Matt O’Rourke has joined advertising and marketing agency VIA, based in Portland, Maine, as chief creative officer. He will report to CEO Leeann Leahy and work with brands including Arm & Hammer, Klondike and Golden Corral.
“Matt is exactly the kind of creative leader this moment demands,” said Leahy. “He represents a new generation of creativity, one that understands how audiences behave, how media evolves, and how creative is expected to perform in the real world. Matt is the right leader for the future of our business because he knows that today’s most engaging and entertaining ideas must also be accountable, strategic, and commercially effective.”
O’Rourke joins VIA after co-founding SUPER SERIOUS and holding senior creative leadership roles across the agency landscape, including at Wieden+Kennedy, Crispin, Grey, and McCann. His work has been widely recognized by the industry, earning multiple Cannes Lions. He has led award-winning work for globally recognized brands including Old Spice, Volvo, Taco Bell, Burger King, Nintendo, and MasterCard, and has played a key creative role in multiple Super Bowl campaigns. His work consistently creates moments that break into culture and reshape how brands engage with people. A standout example is Old Spice’s “Muscle Music,” a playful, digitally driven activation that turned Terry Crews’ own muscles into musical instruments–an inventive collision of physical performance and technology that became a widely shared cultural moment.
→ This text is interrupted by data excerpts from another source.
Plasmodium falciparum 3D7_GCF_000002765.6.faa (wupeng1998/PEAR): Valine, leucine, and isoleucine metabolism
Organism: Plasmodium falciparum 3D7
20 reactions and 2 genes.
The model file names no subsystems; reactions are grouped by the subsystem or pathway that their identifiers have in BiGG, VMH, KEGG or MetaCyc.

reaction | equation | compartment | EC | gene rule | PMID
3-hydroxyisobutyryl-CoA hydrolase | (S)-3-Hydroxyisobutyryl-CoA + H2O → 3-Hydroxy-2-methylpropanoate + CoA + H+ | cytosol | 3.1.2.4 | XP_001350794.1 | -
Acyl CoA dehydrogenase  isobutyryl CoA | 2 Isobutyryl-CoA + O2 → 2 2-Methylprop-2-enoyl-CoA + 2 H2O | cytosol | 1.3.99.2 | - | -
Valine dehydrogenase | H2O + L-Isoleucine + NAD+ ⇌ (S)-3-Methyl-2-oxopentanoate + H+ + NADH + Ammonium | cytosol | - | - | -
Isoleucine transaminase | 2-Oxoglutarate + L-Isoleucine ⇌ (S)-3-Methyl-2-oxopentanoate + L-Glutamate | cytosol | 2.6.1.42 | XP_001348731.1 | -
Leucine transaminase | 2-Oxoglutarate + L-Leucine ⇌ 4-Methyl-2-oxopentanoate + L-Glutamate | cytosol | 2.6.1.42, 2.6.1.6, 2.6.1.67 | XP_001348731.1 | -
L leucine dehydrogenase | H2O + L-Leucine + NAD+ ⇌ 4-Methyl-2-oxopentanoate + H+ + NADH + Ammonium | cytosol | 1.4.1.9 | - | -
Valine transaminase | 2-Oxoglutarate + L-Valine ⇌ 3-Methyl-2-oxobutanoate + L-Glutamate | cytosol | 2.6.1.42, 2.6.1.6 | XP_001348731.1 | -
Valine-pyruvate aminotransferase | 3-Methyl-2-oxobutanoate + L-Alanine ⇌ Pyruvate + L-Valine | cytosol | 2.6.1.66 | - | -
2-aceto-2-hydroxybutanoate synthase | 2-Oxobutanoate + H+ + Pyruvate → (S)-2-Aceto-2-hydroxybutanoate + CO2 | cytosol | 2.2.1.6 | - | -
Ketol-acid reductoisomerase (2-Acetolactate) | (S)-2-Aceto-2-hydroxybutanoate + H+ + NADPH ⇌ (R)-2,3-Dihydroxy-3-methylpentanoate + NADP+ | cytosol | 1.1.1.86 | - | -
Dihydroxy-acid dehydratase (2,3-dihydroxy-3-methylpentanoate) | (R)-2,3-Dihydroxy-3-methylpentanoate → (S)-3-Methyl-2-oxopentanoate + H2O | cytosol | 4.2.1.9 | - | -
Acetolactate synthase | H+ + 2 Pyruvate → (S)-2-Acetolactate + CO2 | cytosol | 2.2.1.6 | - | -
Ketol-acid reductoisomerase (2,3-dihydroxy-3-methylbutanoate) | (R)-2,3-Dihydroxy-3-methylbutanoate + NADP+ ⇌ (S)-2-Acetolactate + H+ + NADPH | cytosol | 1.1.1.383, 1.1.1.86 | - | -
2-isopropylmalate synthase | 3-Methyl-2-oxobutanoate + Acetyl-CoA + H2O → 3-Carboxy-3-hydroxy-4-methylpentanoate + CoA + H+ | cytosol | 2.3.3.13 | - | -
2-isopropylmalate hydratase | 2-Isopropylmaleate + H2O ⇌ 3-Carboxy-3-hydroxy-4-methylpentanoate | cytosol | 4.2.1.33 | - | -
Dihydroxy-acid dehydratase (2,3-dihydroxy-3-methylbutanoate) | (R)-2,3-Dihydroxy-3-methylbutanoate → 3-Methyl-2-oxobutanoate + H2O | cytosol | 4.2.1.9 | - | -
3-isopropylmalate dehydrogenase | 3-Carboxy-2-hydroxy-4-methylpentanoate + NAD+ → 3-Carboxy-4-methyl-2-oxopentanoate + H+ + NADH | cytosol | 1.1.1.85 | - | -
2-Oxo-4-methyl-3-carboxypentanoate decarboxylation | 3-Carboxy-4-methyl-2-oxopentanoate + H+ → 4-Methyl-2-oxopentanoate + CO2 | cytosol | 1.1.1.85 | - | -
3-isopropylmalate dehydratase | 3-Carboxy-2-hydroxy-4-methylpentanoate ⇌ 2-Isopropylmaleate + H2O | cytosol | 4.2.1.33 | - | -
L-threonine deaminase | L-Threonine → 2-Oxobutanoate + Ammonium | cytosol | 4.3.1.19 | - | -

At VIA, O’Rourke will be focused on elevating brands to irrational loyalty and inviting customers to be participants in value creation. He believes every medium has a role to play, but that modern creative leadership is about designing brand experiences people actively want to participate in; experiences that create long term value, not just short term attention.
“VIA has a clear understanding that creativity is a driver of growth, not an afterthought,” said O’Rourke. “From our first conversation, it was clear this is a team focused on making work people genuinely care about, work that shows up in culture, not just in campaigns. That ambition, and the moment VIA is in right now, made this an easy decision.”